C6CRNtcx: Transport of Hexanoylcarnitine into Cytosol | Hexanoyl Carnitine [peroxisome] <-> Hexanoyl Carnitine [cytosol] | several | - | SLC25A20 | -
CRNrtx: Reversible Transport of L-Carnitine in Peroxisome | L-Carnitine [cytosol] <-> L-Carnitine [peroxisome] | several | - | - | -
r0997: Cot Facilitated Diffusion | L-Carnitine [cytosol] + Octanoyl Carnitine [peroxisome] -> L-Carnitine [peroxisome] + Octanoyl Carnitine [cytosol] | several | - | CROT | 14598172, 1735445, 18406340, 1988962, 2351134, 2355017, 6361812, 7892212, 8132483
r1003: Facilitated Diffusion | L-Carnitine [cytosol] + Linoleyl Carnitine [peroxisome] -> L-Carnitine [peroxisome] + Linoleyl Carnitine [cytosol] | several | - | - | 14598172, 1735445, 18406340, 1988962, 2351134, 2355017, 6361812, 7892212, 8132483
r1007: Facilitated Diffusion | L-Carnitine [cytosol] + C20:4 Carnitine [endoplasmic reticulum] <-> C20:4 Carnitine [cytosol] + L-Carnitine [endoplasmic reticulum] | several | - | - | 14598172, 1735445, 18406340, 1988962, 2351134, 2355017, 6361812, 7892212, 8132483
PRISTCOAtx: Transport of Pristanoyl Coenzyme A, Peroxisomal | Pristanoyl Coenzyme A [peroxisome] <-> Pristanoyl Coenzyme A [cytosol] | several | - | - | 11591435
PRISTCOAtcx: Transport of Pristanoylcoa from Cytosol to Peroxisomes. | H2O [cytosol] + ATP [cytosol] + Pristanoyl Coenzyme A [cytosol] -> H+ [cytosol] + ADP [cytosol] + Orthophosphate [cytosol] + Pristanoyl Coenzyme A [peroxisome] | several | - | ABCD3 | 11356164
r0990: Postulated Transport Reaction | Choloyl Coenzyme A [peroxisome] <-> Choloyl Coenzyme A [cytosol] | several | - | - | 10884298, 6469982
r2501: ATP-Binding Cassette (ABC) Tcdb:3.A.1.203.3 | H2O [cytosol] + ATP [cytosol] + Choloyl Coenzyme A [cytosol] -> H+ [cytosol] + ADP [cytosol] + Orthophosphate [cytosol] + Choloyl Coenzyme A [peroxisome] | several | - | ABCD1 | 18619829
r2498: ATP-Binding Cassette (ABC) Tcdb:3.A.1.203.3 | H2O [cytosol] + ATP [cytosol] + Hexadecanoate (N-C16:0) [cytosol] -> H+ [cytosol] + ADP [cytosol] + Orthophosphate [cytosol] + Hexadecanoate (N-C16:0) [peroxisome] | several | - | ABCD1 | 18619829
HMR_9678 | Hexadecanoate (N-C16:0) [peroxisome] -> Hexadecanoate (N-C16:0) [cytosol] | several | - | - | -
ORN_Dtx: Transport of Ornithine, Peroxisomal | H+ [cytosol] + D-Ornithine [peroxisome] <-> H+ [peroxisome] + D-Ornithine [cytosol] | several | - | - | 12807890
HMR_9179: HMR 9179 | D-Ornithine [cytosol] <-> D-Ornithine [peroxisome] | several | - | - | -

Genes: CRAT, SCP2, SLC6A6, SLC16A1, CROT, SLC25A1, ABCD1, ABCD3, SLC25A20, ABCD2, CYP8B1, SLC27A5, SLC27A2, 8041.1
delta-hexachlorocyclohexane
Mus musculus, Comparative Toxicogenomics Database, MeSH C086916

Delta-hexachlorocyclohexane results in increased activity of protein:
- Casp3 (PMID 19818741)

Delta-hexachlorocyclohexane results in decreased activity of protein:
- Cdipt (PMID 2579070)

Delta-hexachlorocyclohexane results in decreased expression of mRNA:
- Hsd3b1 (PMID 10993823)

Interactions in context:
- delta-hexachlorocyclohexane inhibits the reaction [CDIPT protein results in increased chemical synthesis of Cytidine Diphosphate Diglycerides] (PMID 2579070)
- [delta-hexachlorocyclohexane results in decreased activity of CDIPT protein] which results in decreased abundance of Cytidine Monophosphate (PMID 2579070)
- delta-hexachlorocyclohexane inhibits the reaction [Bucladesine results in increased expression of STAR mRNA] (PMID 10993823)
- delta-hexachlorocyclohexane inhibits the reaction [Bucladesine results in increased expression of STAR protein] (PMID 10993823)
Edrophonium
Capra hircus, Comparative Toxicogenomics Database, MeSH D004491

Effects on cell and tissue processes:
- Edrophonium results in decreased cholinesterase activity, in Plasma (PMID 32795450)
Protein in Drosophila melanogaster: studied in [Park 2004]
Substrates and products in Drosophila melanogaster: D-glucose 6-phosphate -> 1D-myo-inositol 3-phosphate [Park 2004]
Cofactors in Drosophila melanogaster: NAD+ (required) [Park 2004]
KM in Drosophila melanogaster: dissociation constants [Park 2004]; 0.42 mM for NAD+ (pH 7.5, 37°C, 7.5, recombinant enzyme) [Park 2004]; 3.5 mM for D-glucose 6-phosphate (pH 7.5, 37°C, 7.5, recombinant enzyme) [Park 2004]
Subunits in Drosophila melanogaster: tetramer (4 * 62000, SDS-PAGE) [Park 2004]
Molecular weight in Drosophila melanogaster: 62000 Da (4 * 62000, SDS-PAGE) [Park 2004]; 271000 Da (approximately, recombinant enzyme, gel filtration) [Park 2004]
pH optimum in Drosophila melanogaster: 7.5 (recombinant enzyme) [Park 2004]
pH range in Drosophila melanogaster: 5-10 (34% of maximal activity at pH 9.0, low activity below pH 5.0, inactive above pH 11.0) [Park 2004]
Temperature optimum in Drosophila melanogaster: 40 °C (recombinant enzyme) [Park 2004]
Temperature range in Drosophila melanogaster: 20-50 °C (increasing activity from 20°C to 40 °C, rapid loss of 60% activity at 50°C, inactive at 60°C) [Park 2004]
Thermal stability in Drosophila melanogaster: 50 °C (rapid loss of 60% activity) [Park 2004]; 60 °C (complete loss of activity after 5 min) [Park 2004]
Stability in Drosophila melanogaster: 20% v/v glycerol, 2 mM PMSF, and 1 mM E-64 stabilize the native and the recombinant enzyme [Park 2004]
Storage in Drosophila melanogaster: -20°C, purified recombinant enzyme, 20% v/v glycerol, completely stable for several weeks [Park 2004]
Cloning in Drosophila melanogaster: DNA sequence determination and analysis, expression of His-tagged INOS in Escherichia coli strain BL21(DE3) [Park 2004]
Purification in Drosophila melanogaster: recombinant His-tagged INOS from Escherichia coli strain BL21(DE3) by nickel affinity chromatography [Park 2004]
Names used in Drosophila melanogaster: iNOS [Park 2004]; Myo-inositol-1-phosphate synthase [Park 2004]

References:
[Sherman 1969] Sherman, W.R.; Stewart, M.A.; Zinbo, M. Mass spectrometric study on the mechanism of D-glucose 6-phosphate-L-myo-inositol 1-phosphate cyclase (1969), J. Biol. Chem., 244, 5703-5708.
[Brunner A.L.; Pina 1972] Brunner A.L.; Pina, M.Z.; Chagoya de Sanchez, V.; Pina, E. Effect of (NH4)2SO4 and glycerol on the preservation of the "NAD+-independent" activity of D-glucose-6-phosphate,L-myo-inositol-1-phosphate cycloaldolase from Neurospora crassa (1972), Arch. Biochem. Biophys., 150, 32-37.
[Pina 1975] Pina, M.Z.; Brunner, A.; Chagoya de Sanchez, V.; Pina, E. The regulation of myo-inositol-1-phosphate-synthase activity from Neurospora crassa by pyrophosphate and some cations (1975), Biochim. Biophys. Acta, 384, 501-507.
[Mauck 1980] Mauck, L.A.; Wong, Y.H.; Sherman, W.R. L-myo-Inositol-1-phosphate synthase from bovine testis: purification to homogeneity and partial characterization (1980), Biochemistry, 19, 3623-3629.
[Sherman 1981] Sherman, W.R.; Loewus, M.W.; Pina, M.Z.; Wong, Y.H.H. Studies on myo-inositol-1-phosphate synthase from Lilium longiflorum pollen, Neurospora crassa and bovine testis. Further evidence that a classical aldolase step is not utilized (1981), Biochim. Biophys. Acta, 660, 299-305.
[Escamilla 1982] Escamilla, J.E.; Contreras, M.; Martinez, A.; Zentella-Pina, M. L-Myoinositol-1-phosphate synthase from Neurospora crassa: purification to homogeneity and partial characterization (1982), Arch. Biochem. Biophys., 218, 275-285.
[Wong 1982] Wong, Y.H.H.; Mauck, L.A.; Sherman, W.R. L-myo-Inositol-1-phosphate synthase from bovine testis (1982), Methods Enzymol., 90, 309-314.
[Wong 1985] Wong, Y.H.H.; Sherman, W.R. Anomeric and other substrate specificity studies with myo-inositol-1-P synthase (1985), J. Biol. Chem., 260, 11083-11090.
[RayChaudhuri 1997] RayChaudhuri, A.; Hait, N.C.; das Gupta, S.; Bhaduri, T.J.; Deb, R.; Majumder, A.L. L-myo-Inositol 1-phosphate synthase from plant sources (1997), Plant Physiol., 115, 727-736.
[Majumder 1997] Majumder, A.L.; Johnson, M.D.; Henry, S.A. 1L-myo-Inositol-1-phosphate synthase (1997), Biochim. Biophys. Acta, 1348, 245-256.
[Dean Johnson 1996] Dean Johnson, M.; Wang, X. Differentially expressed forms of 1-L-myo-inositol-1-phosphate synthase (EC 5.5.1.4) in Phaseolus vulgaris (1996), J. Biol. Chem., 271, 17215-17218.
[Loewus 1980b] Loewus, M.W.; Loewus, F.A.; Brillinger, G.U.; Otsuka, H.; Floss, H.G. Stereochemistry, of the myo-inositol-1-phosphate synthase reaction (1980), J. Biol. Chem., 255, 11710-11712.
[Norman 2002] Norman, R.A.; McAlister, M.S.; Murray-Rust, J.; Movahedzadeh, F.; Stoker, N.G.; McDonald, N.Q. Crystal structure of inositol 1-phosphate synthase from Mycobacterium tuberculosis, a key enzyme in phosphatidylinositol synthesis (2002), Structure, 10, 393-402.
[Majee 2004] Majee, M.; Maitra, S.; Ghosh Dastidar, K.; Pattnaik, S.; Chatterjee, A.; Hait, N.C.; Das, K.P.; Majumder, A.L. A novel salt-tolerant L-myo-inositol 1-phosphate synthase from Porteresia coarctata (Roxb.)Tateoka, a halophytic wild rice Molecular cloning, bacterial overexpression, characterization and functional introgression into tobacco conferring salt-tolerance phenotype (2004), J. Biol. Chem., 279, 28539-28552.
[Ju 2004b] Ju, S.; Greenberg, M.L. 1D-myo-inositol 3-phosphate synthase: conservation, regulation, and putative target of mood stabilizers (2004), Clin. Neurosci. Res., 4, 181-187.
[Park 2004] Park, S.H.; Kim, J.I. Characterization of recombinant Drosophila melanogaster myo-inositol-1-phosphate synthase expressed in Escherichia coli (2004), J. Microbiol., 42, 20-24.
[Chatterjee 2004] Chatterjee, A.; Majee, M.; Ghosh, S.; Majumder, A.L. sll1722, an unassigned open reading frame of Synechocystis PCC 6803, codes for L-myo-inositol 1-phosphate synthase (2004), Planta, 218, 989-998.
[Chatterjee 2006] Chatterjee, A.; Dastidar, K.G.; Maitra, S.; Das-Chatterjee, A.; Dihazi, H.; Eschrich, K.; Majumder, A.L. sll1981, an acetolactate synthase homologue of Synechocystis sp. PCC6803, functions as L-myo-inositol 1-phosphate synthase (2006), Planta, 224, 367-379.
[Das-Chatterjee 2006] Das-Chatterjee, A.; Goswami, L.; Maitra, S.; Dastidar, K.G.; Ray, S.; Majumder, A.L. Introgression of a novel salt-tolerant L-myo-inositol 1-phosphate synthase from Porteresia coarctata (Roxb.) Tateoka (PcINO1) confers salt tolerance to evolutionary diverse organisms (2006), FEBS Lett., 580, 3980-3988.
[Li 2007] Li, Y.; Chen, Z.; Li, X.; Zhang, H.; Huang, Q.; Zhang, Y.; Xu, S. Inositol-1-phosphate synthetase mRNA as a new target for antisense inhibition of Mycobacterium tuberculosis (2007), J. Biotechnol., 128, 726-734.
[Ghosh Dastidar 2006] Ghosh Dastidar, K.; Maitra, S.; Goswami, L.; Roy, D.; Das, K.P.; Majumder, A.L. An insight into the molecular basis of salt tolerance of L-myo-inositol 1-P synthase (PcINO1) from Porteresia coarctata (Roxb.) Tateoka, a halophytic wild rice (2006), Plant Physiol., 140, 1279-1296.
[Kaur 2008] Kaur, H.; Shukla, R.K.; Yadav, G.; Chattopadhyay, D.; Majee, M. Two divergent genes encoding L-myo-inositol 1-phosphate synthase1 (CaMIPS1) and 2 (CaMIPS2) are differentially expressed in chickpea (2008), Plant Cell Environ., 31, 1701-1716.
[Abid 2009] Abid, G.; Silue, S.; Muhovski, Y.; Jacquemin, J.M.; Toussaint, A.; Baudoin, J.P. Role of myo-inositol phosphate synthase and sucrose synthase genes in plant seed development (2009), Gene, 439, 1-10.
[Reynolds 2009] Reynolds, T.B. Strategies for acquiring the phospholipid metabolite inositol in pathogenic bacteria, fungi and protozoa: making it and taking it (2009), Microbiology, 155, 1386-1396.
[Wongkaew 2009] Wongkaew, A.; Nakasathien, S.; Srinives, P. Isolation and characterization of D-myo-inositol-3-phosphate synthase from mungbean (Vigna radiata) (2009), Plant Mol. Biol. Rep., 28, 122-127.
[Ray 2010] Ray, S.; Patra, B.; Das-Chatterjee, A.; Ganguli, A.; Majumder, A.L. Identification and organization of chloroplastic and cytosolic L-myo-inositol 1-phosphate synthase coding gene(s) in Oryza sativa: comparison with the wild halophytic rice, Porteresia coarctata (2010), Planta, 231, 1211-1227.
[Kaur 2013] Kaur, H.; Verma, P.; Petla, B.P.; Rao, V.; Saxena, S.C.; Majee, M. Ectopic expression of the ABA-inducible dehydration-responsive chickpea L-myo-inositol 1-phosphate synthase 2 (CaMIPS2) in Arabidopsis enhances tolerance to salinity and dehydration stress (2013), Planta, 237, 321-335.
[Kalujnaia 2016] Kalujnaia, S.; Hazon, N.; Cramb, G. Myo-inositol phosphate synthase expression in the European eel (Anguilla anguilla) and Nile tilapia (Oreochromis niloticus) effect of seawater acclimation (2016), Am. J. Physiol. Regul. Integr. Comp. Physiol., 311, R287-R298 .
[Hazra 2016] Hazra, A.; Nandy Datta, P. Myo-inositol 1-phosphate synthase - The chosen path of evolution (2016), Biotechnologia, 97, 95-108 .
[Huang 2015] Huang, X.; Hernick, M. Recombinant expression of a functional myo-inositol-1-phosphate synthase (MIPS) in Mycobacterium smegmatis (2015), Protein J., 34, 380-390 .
========================================
• TASK DETAILS:
Print the records verbatim, stopping after the "PRISTCOAtx: Transport of" line.

• SOLUTION TO THIS PROBLEM:
C6CRNtcx: Transport of Hexanoylcarnitine into Cytosol | Hexanoyl Carnitine [peroxisome] <-> Hexanoyl Carnitine [cytosol] | several | - | SLC25A20 | -
CRNrtx: Reversible Transport of L-Carnitine in Peroxisome | L-Carnitine [cytosol] <-> L-Carnitine [peroxisome] | several | - | - | -
r0997: Cot Facilitated Diffusion | L-Carnitine [cytosol] + Octanoyl Carnitine [peroxisome] -> L-Carnitine [peroxisome] + Octanoyl Carnitine [cytosol] | several | - | CROT | 14598172, 1735445, 18406340, 1988962, 2351134, 2355017, 6361812, 7892212, 8132483
r1003: Facilitated Diffusion | L-Carnitine [cytosol] + Linoleyl Carnitine [peroxisome] -> L-Carnitine [peroxisome] + Linoleyl Carnitine [cytosol] | several | - | - | 14598172, 1735445, 18406340, 1988962, 2351134, 2355017, 6361812, 7892212, 8132483
r1007: Facilitated Diffusion | L-Carnitine [cytosol] + C20:4 Carnitine [endoplasmic reticulum] <-> C20:4 Carnitine [cytosol] + L-Carnitine [endoplasmic reticulum] | several | - | - | 14598172, 1735445, 18406340, 1988962, 2351134, 2355017, 6361812, 7892212, 8132483
PRISTCOAtx: Transport of Pristanoyl Coenzyme A, Peroxisomal | Pristanoyl Coenzyme A [peroxisome] <-> Pristanoyl Coenzyme A [cytosol] | several | - | - | 11591435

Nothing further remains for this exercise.